**WHAT IS EXPECTED**
From the entries below, retype only the lines from the one with "KEGG R08310; MetaNetX MNXR111862" through the one with "KEGG R05233; MetaNetX MNXR109409", exactly as written.

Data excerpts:

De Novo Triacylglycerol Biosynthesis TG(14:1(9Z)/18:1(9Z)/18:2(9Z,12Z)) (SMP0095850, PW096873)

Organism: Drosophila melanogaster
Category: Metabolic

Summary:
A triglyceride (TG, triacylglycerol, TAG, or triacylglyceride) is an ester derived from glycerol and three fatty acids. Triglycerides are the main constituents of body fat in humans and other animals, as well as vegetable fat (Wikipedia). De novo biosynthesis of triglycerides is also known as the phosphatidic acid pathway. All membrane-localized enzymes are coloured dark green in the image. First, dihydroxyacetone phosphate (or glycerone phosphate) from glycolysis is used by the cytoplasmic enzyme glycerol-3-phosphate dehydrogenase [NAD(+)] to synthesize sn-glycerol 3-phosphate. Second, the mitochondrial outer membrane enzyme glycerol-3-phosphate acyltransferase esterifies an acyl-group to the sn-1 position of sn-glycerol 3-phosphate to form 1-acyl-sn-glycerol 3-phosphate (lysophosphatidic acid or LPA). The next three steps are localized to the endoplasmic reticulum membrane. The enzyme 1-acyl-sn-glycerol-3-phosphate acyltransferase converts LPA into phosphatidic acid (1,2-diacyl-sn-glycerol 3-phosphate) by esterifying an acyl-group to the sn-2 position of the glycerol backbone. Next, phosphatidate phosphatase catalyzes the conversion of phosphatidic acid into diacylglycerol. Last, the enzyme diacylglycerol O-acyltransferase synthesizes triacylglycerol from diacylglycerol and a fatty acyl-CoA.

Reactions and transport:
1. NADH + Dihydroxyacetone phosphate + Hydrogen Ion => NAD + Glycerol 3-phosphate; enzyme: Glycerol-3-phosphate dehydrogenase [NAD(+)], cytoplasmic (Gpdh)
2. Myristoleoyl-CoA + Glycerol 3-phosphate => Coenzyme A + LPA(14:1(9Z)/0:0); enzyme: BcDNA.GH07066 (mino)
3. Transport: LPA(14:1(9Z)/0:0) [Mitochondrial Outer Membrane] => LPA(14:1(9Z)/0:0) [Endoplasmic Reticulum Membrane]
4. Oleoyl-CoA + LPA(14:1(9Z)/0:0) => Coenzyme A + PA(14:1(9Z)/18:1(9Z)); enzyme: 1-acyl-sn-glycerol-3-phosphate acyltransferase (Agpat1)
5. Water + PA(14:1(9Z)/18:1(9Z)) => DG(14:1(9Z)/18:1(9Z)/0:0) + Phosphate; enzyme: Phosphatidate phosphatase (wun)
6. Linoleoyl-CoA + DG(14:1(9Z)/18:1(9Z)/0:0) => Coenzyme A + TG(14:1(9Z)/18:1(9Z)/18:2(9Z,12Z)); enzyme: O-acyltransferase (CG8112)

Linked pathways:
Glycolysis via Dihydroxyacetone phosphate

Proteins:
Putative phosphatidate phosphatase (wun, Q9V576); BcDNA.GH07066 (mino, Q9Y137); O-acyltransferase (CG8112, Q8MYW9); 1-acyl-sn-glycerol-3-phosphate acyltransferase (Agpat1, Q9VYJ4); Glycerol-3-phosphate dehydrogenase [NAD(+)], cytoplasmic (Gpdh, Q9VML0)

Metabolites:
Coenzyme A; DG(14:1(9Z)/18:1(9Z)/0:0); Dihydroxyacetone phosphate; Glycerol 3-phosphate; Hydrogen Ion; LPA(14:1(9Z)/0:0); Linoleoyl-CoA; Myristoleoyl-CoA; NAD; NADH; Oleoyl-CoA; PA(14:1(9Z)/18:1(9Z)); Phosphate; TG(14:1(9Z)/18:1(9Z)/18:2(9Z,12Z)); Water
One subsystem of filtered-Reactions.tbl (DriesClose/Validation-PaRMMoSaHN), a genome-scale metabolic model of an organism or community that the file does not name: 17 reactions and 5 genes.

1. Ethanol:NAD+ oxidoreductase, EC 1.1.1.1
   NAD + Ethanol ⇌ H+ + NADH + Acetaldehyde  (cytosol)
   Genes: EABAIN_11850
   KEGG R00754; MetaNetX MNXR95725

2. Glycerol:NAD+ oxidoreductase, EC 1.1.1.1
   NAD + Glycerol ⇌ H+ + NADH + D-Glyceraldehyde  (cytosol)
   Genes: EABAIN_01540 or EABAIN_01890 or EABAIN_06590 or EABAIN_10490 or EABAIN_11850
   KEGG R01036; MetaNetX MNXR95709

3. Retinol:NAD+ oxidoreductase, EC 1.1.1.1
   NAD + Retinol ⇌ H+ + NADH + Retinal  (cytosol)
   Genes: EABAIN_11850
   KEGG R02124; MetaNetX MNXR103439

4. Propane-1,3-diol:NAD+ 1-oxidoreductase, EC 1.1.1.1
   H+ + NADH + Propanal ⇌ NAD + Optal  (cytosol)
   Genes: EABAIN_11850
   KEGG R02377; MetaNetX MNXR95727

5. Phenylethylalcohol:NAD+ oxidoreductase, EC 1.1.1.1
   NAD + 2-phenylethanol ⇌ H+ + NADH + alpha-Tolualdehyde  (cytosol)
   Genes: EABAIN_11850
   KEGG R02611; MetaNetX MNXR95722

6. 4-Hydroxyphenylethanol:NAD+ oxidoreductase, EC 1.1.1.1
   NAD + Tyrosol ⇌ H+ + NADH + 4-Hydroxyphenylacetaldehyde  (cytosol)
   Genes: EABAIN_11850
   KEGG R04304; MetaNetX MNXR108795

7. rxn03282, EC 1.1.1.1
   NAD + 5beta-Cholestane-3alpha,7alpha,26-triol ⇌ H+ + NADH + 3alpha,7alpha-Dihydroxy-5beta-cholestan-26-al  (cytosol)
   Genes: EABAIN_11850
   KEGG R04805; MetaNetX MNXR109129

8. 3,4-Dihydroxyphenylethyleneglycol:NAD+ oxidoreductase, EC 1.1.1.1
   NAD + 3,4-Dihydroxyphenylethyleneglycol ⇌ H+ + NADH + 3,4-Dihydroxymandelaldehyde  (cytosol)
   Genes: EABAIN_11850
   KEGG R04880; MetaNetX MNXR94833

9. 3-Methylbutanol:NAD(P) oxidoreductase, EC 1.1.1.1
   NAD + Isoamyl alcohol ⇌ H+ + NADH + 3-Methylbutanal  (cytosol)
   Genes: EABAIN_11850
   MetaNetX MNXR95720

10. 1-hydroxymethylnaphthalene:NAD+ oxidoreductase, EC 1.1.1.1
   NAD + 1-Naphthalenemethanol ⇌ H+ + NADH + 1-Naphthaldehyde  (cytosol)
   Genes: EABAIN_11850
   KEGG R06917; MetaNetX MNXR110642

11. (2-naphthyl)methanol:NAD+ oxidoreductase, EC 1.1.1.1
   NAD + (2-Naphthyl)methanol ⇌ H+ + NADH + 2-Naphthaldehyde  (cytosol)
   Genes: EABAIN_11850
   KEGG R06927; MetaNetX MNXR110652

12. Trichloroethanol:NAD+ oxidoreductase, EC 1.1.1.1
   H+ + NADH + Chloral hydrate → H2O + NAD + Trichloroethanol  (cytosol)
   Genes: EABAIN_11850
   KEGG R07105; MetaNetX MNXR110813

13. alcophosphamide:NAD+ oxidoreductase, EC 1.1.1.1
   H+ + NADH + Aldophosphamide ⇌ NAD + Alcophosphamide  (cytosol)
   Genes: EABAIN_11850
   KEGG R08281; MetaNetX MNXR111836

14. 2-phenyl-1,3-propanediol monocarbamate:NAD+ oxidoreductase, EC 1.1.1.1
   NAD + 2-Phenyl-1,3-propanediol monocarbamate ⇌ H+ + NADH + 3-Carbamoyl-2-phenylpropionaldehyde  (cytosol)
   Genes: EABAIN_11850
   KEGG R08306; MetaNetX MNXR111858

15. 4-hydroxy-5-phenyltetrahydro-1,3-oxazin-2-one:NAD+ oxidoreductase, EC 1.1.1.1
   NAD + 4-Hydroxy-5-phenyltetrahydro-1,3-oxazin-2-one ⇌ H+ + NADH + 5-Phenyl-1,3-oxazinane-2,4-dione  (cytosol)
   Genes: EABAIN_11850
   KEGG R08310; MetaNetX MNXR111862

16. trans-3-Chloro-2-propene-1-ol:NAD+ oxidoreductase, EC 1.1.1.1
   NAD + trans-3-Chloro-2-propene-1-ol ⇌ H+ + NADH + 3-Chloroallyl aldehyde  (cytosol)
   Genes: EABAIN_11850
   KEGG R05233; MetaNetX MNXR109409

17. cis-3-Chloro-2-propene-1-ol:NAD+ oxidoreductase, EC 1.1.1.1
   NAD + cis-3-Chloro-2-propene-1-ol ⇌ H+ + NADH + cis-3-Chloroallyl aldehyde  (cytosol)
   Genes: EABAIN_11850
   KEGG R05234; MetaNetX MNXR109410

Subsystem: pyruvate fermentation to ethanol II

**RESPONSE FOR THIS EXERCISE**
   KEGG R08310; MetaNetX MNXR111862

16. trans-3-Chloro-2-propene-1-ol:NAD+ oxidoreductase, EC 1.1.1.1
   NAD + trans-3-Chloro-2-propene-1-ol ⇌ H+ + NADH + 3-Chloroallyl aldehyde  (cytosol)
   Genes: EABAIN_11850
   KEGG R05233; MetaNetX MNXR109409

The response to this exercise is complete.